The Northern Metals Recycling facility in north Minneapolis, long a source of residents’ air quality concerns, will relocate to Becker, Minn., by August 2019.

Under an agreement reached with the Minnesota Pollution Control Agency (MPCA), Northern Metals will also pay $2.5 million in costs and penalties.

“This settlement is a welcome start to addressing a problem for residents in north Minneapolis who are already overburdened with health and pollution issues,” MPCA Commissioner John Linc Stine said in a statement Friday. “The company recognized the serious nature of its violations, and they’ve chosen to take the right steps.”

The MPCA has been in negotiations with Northern Metals since the fall. The settlement, one of the largest the MPCA has ever negotiated, resolves two ongoing legal disputes.

In 2015, Northern Metals went to court to try to shut down MPCA air monitors near the facility. A year later, the MPCA moved to revoke Northern Metals’ air quality permit after investigations at the site revealed the company was not following the permit and had omitted information during the permit process.

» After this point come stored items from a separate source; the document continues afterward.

Automatic matches of the figure's words to Homo sapiens gene names (unchecked): IFNAR1, IFNAR2, TYK2, JAK1, STAT3, IRS1, IRS2

Caption: Ligand binding to the IFNAR and transphosphorylation of TYK2 & JAK1 can cause recruitment and phosphorylation of STAT proteins other than STAT1 and STAT2 (e.g. STAT-3). In addition, IFNα binding to the IFNαR can trigger phosphorylation of IRS-1 & 2 and VAV. STAT-3 or IRS-1/2 bind and stimulate PI3K upon phosphorylation to activate AKT. Activated AKT block proliferative responses and further signals via the NF-κB pathway. NF-κB activation regulates transcription of genes with pro-survival functions as well as genes that increase antigen processing and presentation. Phosphorylated VAV also activates NF-κB, as well as multiple MAP kinases (MAPK). MAPK activity can induce apoptosis, inhibit growth and prevent differentiation. See text for additional details and references.
Paper: Differential effects of type I and II interferons on myeloid cells and resistance to intracellular bacterial infections. Staci Kearney, et al. Immunol Res. ;55(0):187-200. PMC3926967, Figure 2
Pathway figure: Differential effects of type I and II interferons on myeloid cells and resistance to intracellular bacterial infections
The insulin/mTOR/HIF-1 pathway: a simplified schema
Rapamycin reverses insulin resistance (IR) in high-glucose medium without causing IR in normoglycemic medium. O V Leontieva, et al. Cell Death Dis. 2014 May;5(5):e1214. PMC4047870, F1

The insulin/mTOR/HIF-1 pathway: a simplified schema. Glucose activates mTOR, which in turn blocks insulin signaling (a feedback loop). The mTOR pathway increases translation of the HIF-1α RNA. However, accumulation of the HIF-1α protein is tightly limited by its degradation via a PHD-feedback loop under normoxia., Red lines, inhibitory feedback loops
LIPC: pathway-derived functional interactions
Reactome functional interaction network. Organism: Homo sapiens.

LIPC acts on [activation] APOB, APOE, LDLR.
LIPC is acted on by [expression control] USF1, USF2.
LIPC is functionally linked, without direction, to [same complex, shared input] LMF1.
MNXR196615: reaction in the MetaNetX namespace

Reaction: 1-aci-nitro-2-(1H-indol-3-yl)ethane + glutathione = (Z)-1-(glutathion-S-yl)-N-hydroxy-2-(1H-indol-3-yl)ethan-1-imine + H2O
Mass and charge balanced.
Compounds:
- 1-aci-nitro-2-(1H-indol-3-yl)ethane (MNXM1107463; chebi:136445), C10H10N2O2, charge 0, SMILES [O-][N+](O)=CCC1=CNC2=C1C=CC=C2
- glutathione (MNXM490899; chebi:57925), C10H16N3O6S, charge -1, SMILES [NH3+][C@@H](CCC(=O)N[C@@H](CS)C(=O)NCC(=O)[O-])C(=O)[O-]
- (Z)-1-(glutathion-S-yl)-N-hydroxy-2-(1H-indol-3-yl)ethan-1-imine (MNXM1365503; metacycM:CPD-12387), C20H24N5O7S, charge -1, SMILES [NH3+][C@@H](CCC(=O)N[C@@H](CS/C(CC1=CNC2=C1C=CC=C2)=N\O)C(=O)NCC(=O)[O-])C(=O)[O-]
- H2O (WATER; mnx:WATER), H2O, charge 0, SMILES [H]O[H]

The same reaction in each source database:
- MetaCyc RXN-11421: 1-(1H-indol-3-yl)-2-aci-nitroethane + glutathione => (Z)-1-(glutathion-S-yl)-N-hydroxy-2-(1H-indol-3-yl)ethan-1-imine + H2O
MNXR195657: L-arabitol:NADP+ 1-oxidoreductase

Reaction: L-arabinose + H(+) + NADPH = NADP(+) + L-arabinitol
Mass and charge balanced.
Compounds:
- L-arabinose (MNXM1369602; chebi:17535), C5H10O5, charge 0, SMILES OC1OC[C@H](O)[C@H](O)[C@H]1O
- H(+) (MNXM1; mnx:PROTON), H, charge 1, SMILES [H+]
- NADPH (MNXM738702; chebi:57783), C21H26N7O17P3, charge -4, SMILES NC(=O)C1=CN([C@@H]2O[C@H](COP(=O)([O-])OP(=O)([O-])OC[C@H]3O[C@@H](N4C=NC5=C4N=CN=C5N)[C@H](OP(=O)([O-])[O-])[C@@H]3O)[C@@H](O)[C@H]2O)C=CC1
- NADP(+) (MNXM5; chebi:58349), C21H25N7O17P3, charge -3, SMILES NC(=O)C1=CC=C[N+]([C@@H]2O[C@H](COP(=O)([O-])OP(=O)([O-])OC[C@H]3O[C@@H](N4C=NC5=C4N=CN=C5N)[C@H](OP(=O)([O-])[O-])[C@@H]3O)[C@@H](O)[C@H]2O)=C1
- L-arabinitol (MNXM740330; chebi:18403), C5H12O5, charge 0, SMILES OC[C@H](O)C(O)[C@@H](O)CO
EC numbers: 1.1.1.-; 1.1.1.21 (aldose reductase)

The same reaction in each source database:
- KEGG R01759 (L-arabitol:NADP+ 1-oxidoreductase): L-Arabitol + NADP+ <=> L-Arabinose + NADPH + H+
- Rhea 25229: L-arabinitol + NADP(+) = L-arabinose + NADPH + H(+)
- ModelSEED rxn01291 (L-Arabitol:NADP+ 1-oxidoreductase; R01759; arabinose reductase): NADP + L-Lyxitol = NADPH + H+ + L-Arabinose
- VMH ABTOXy: Nicotinamide adenine dinucleotide phosphate + L-arabinitol => Nicotinamide adenine dinucleotide phosphate - reduced + h + L-arabinose
- VMH ARABR: h + Nicotinamide adenine dinucleotide phosphate - reduced + L-arabinose => Nicotinamide adenine dinucleotide phosphate + L-arabinitol
MNXR183062: reaction in the MetaNetX namespace

Reaction: GDP (MNXM1103285) + beta-D-Gal-(1->4)-[alpha-L-Fuc-(1->3)]-beta-D-GlcNAc-(1->3)-beta-D-Gal-(1->4)-beta-D-GlcNAc-(1->3)-beta-D-Gal-(1->4)-beta-D-Glc-(1<->1')-Cer (MNXM7896) = GDP-L-fucose (MNXM1106004) + nLc6Cer (MNXM4137)
Not balanced or not checked.

The same reaction in each source database:
- ModelSEED rxn39595: GDP-L-fucose + nLc6Cer = GDP + V3Fuc-nLc6Cer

The $2.5 million settlement includes a $1 million civil penalty, payment for three years of air monitoring, reimbursement to the state for monitoring costs, court costs and legal fees and $600,000 for community heath projects in areas neighboring the facility.

In a statement, Northern Metals Chief Operating Officer Scott Helberg said the company is “pleased that we have been able to amicably and cooperatively resolve this matter outside of the courts.”

The statement maintained that Northern Metals complied with its permit terms and obeyed state and federal laws.

Northern Metals’ move to Becker will take a couple of years, said Sarah Kilgriff, manager of the MPCA’s land and air compliance section.

“In the meantime, of course, the agency is going to be watching the facility very closely and ensuring that they’re staying in compliance with the limits and their permit,” she said.

Northern Metals is expected to bring more than 85 jobs to Becker, where city officials have been courting the company for about a year. The facility will be located in the city’s industrial park near Hwy. 10 and a railroad line.

“We’re pretty excited to get started on it,” said City Manager Greg Pruszinske.

Meanwhile, Minneapolis residents living near Northern Metals can’t wait to get rid of it.

Northern Metals is paying for community health efforts in north and northeast Minneapolis. The money will go toward asthma education and mitigation, as well as efforts to increase lead testing follow-up for children, said Dan Huff, environmental health director at the Minneapolis Health Department.

Additional mitigation will be needed after the money from Northern Metals is gone, Huff said. Grants from the Department of Housing and Urban Development and Environmental Protection Agency are possible solutions, he said — but they’re precarious, given the Trump administration’s plans to reduce funding to both.

“In any settlement, there are pluses and minuses,” Huff said. “This is no exception.”